Derek turned to leave, but then turned back to the weathered old librarian. A smile blossomed across his young face. "My judgement is now clear and unfettered, and that dark cloud of ignorance has disappeared, which the continual reading of those detestable books of knight-errantry had cast over my understanding," he recited and grinned at the old librarian. "I ain't stupid," he said, "I'm just no good at math."

The librarian said nothing. For a time looked after Derek with mild amusement, and then turned, cradling his newly purchased textbooks in his arms, and retreated to the recesses of the library's inner sanctum.


Derek made for the exit and then stopped. His father's words resounded in his head, 'This place is a storehouse," he'd said. "The books in here hold secrets that we need to uncover to rebuild. Everything from animal husbandry to irrigation to stoneworking and smelting to physics and astronomy."

Derek made his way over to the file index, a small wooden cabinet of long drawers containing rows of index cards, arranged alphabetically by subject. He'd seen it before, but never used it--it was kept behind the librarian's counter. Most people who would come in here looking for books would be lucky to boast a rudimentary grasp of their letters, but would need the librarian's assistance to actually find what they needed. But then, most farmers, scavengers, and desert dwellers had not had a university professor for a grandfather. Derek knew his alphabet backwards and forwards--he might not be good with the numbers, but he felt confident that he could make sense of the filing system. He glanced around to be sure that the librarian had not returned--he hadn't, more than likely he was still in the back excitedly whacking off over his newfound math books--and then leapt gracefully over the counter.

To his dismay, Derek could only find one listing for wasteland. He frowned, and closed the file drawer. He jumped back over the counter and quickly located the appropriate aisle. After few minutes search he found the book--it was not what he had expected. Derek had hoped for a huge volume of maps, instructions, topography--things that they could use to help navigate the great chemical wastes. Instead, all he found was a slim chapbook. He flipped open to the first page, a section that apparently proposed to instruct on the proper burial of the dead--perhaps things were different, and there were added precautionary measures, due to the profundity of radiation and great diversity of scavenger and wildlife, to be taken in the Wasteland.

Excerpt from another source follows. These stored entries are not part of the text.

# Valine, leucine and isoleucine biosynthesis - Photorhabdus laumondii subsp. laumondii TTO1
KEGG pathway plu00290
Organism: Photorhabdus laumondii subsp. laumondii TTO1 (Prokaryotes > Bacteria > Enterobacteria > Photorhabdus)
Class: Metabolism > Amino acid metabolism

[Valine/isoleucine biosynthesis, pyruvate => valine / 2-oxobutanoate => isoleucine (module M00019, complete in this genome)]
Step 1: Pyruvate => (S)-2-Acetolactate. (S)-2-Acetolactate + CO2 <=> 2 Pyruvate (R00226, EC 2.2.1.6). Catalysed by acetolactate synthase I/II/III large subunit: ilvI (plu3666), ilvG (plu4685); acetolactate synthase I/III small subunit: ilvH (plu3665); acetolactate synthase II small subunit: ilvM (plu4684).
Step 2: (S)-2-Acetolactate <=> 3-Hydroxy-3-methyl-2-oxobutanoic acid (R05071, EC 1.1.1.86). Catalysed by ketol-acid reductoisomerase: ilvC (plu4668).
Step 3: 3-Hydroxy-3-methyl-2-oxobutanoic acid <=> (R)-2,3-Dihydroxy-3-methylbutanoate. (R)-2,3-Dihydroxy-3-methylbutanoate + NADP+ <=> 3-Hydroxy-3-methyl-2-oxobutanoic acid + NADPH + H+ (R04440, EC 1.1.1.86). Catalysed by ketol-acid reductoisomerase: ilvC.
- Alternative to steps 2-3: (S)-2-Acetolactate => (R)-2,3-Dihydroxy-3-methylbutanoate. (R)-2,3-Dihydroxy-3-methylbutanoate + NADP+ <=> (S)-2-Acetolactate + NADPH + H+ (R04439, EC 1.1.1.86). Catalysed by ketol-acid reductoisomerase: ilvC.
Step 4: (R)-2,3-Dihydroxy-3-methylbutanoate => 3-Methyl-2-oxobutanoic acid. (R)-2,3-Dihydroxy-3-methylbutanoate <=> 3-Methyl-2-oxobutanoic acid + H2O (R04441, EC 4.2.1.9). Catalysed by dihydroxy-acid dehydratase: ilvD (plu4682).
Step 5: 3-Methyl-2-oxobutanoic acid => L-Valine. L-Valine + 2-Oxoglutarate <=> 3-Methyl-2-oxobutanoic acid + L-Glutamate (R01214, EC 2.6.1.42). Catalysed by branched-chain amino acid aminotransferase: ilvE (plu4683), unnamed protein product (plu3042), unnamed protein product (plu1438).
Step 6: New starting compound: 2-Oxobutanoate => (S)-2-Aceto-2-hydroxybutanoate. Pyruvate + 2-Oxobutanoate <=> (S)-2-Aceto-2-hydroxybutanoate + CO2 (R08648, EC 2.2.1.6). Catalysed by acetolactate synthase I/II/III large subunit: ilvI, ilvG; acetolactate synthase I/III small subunit: ilvH; acetolactate synthase II small subunit: ilvM.
Step 7: (S)-2-Aceto-2-hydroxybutanoate <=> (R)-3-Hydroxy-3-methyl-2-oxopentanoate (R05069, EC 1.1.1.86). Catalysed by ketol-acid reductoisomerase: ilvC.
Step 8: (R)-3-Hydroxy-3-methyl-2-oxopentanoate <=> (R)-2,3-Dihydroxy-3-methylpentanoate. (R)-2,3-Dihydroxy-3-methylpentanoate + NADP+ <=> (R)-3-Hydroxy-3-methyl-2-oxopentanoate + NADPH + H+ (R05068, EC 1.1.1.86). Catalysed by ketol-acid reductoisomerase: ilvC.
Step 9: (R)-2,3-Dihydroxy-3-methylpentanoate => (S)-3-Methyl-2-oxopentanoic acid. (R)-2,3-Dihydroxy-3-methylpentanoate <=> (S)-3-Methyl-2-oxopentanoic acid + H2O (R05070, EC 4.2.1.9). Catalysed by dihydroxy-acid dehydratase: ilvD.
Step 10: (S)-3-Methyl-2-oxopentanoic acid => L-Isoleucine. L-Isoleucine + 2-Oxoglutarate <=> (S)-3-Methyl-2-oxopentanoic acid + L-Glutamate (R02199, EC 2.6.1.42). Catalysed by branched-chain amino acid aminotransferase: ilvE, unnamed protein product.

[Leucine biosynthesis, 2-oxoisovalerate => 2-oxoisocaproate (module M00432, complete in this genome)]
Step 1: 3-Methyl-2-oxobutanoic acid + Acetyl-CoA => alpha-Isopropylmalate. alpha-Isopropylmalate + CoA <=> Acetyl-CoA + 3-Methyl-2-oxobutanoic acid + H2O (R01213, EC 2.3.3.13). Catalysed by 2-isopropylmalate synthase: leuA (plu3673).
Step 2: alpha-Isopropylmalate <=> (2R,3S)-3-Isopropylmalate. alpha-Isopropylmalate <=> 2-Isopropylmaleate + H2O (R03968, EC 4.2.1.33). Catalysed by 3-isopropylmalate/(R)-2-methylmalate dehydratase large subunit: leuC (plu3675), unnamed protein product (plu1869); 3-isopropylmalate/(R)-2-methylmalate dehydratase small subunit: leuD (plu3676), unnamed protein product (plu1870). Then: (2R,3S)-3-Isopropylmalate <=> 2-Isopropylmaleate + H2O (R04001, EC 4.2.1.33). Catalysed by 3-isopropylmalate/(R)-2-methylmalate dehydratase large subunit: leuC, unnamed protein product; 3-isopropylmalate/(R)-2-methylmalate dehydratase small subunit: leuD, unnamed protein product.
Step 3: (2R,3S)-3-Isopropylmalate => 4-Methyl-2-oxopentanoate. (2R,3S)-3-Isopropylmalate + NAD+ <=> (2S)-2-Isopropyl-3-oxosuccinate + NADH + H+ (R04426, EC 1.1.1.85). Catalysed by 3-isopropylmalate dehydrogenase: leuB (plu3674). Then: 4-Methyl-2-oxopentanoate + CO2 <=> (2S)-2-Isopropyl-3-oxosuccinate (R01652). Non-enzymatic.

[Isoleucine biosynthesis, pyruvate => 2-oxobutanoate (module M00535, partly present)]
Step 1: Pyruvate => (R)-2-Methylmalate. Reaction R07399. No gene of this genome is placed on this step.
Step 2: (R)-2-Methylmalate => 2-Methylmaleate. (R)-2-Methylmalate <=> 2-Methylmaleate + H2O (R03896, EC 4.2.1.35). Catalysed by 3-isopropylmalate/(R)-2-methylmalate dehydratase large subunit: leuC, unnamed protein product; 3-isopropylmalate/(R)-2-methylmalate dehydratase small subunit: leuD, unnamed protein product.
Step 3: 2-Methylmaleate => D-erythro-3-Methylmalate. 2-Methylmaleate + H2O <=> D-erythro-3-Methylmalate (R03898, EC 4.2.1.35). Catalysed by 3-isopropylmalate/(R)-2-methylmalate dehydratase large subunit: leuC, unnamed protein product; 3-isopropylmalate/(R)-2-methylmalate dehydratase small subunit: leuD, unnamed protein product.
Step 4: D-erythro-3-Methylmalate => 2-Oxobutanoate. 2-Oxobutanoate + CO2 + NADH + H+ <=> D-erythro-3-Methylmalate + NAD+ (R00994, EC 1.1.1.85). Catalysed by 3-isopropylmalate dehydrogenase: leuB.

[Further reactions]
- L-Threonine => 2-Oxobutanoate. L-Threonine <=> 2-Oxobutanoate + Ammonia (R00996, EC 4.3.1.19). Catalysed by threonine dehydratase: ilvA (plu4681).
- 3-Methyl-2-oxobutanoic acid <=> L-Valine. L-Valine + Pyruvate <=> 3-Methyl-2-oxobutanoic acid + L-Alanine (R01215, EC 2.6.1.66). Catalysed by valine--pyruvate aminotransferase: avtA (plu0291); alanine-synthesizing transaminase: unnamed protein product (plu3091).
- L-Leucine <=> 4-Methyl-2-oxopentanoate. L-Leucine + 2-Oxoglutarate <=> 4-Methyl-2-oxopentanoate + L-Glutamate (R01090, EC 2.6.1.42). Catalysed by branched-chain amino acid aminotransferase: ilvE, unnamed protein product.

[Modules complete in this genome]
- Valine/isoleucine biosynthesis, pyruvate => valine / 2-oxobutanoate => isoleucine (M00019)
- Isoleucine biosynthesis, threonine => 2-oxobutanoate => isoleucine (M00570)
- Leucine biosynthesis, 2-oxoisovalerate => 2-oxoisocaproate (M00432)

April is the cruellest month, breeding
Lilacs out of the dead land, mixing
Memory and desire, stirring
Dull roots with spring rain.
Winter kept us warm, covering
Earth in forgetful snow, feeding
A little life with dried tubers.
Summer surprised us, coming over the Starnbergersee

Derek knew what a tuber was--a huge, snakelike worm that lived beneath the sand. They had been known to come up and swallow whole infants, carry children off, and exsanguinate adults and cattle in mere seconds--but he had no idea what a Starnbergersee might be. Apparently the Wasteland was full of unknown dangers. They would have to be on guard, someone would have to be awake and alert, on watch, at all times. They would sleep in shifts. It would be difficult--Teddy could not be trusted as a guard, and Derek was unsure of Leggy's willingness to cooperate--but they would make do.

He continued to read.

With a shower of rain; we stopped in the colonnade,
And went on in sunlight, into the Hofgarten
And drank coffee, and talked for an hour.

Apparently, this book chronicled the travels of an earlier group's journey through the Wasteland. Unfortunately, much of it seemed either to be anecdotal, or just plain nonsensical. Derek had wondered what in the world a Hofgarten might be, and he feared that by the time they found out, it would be too late.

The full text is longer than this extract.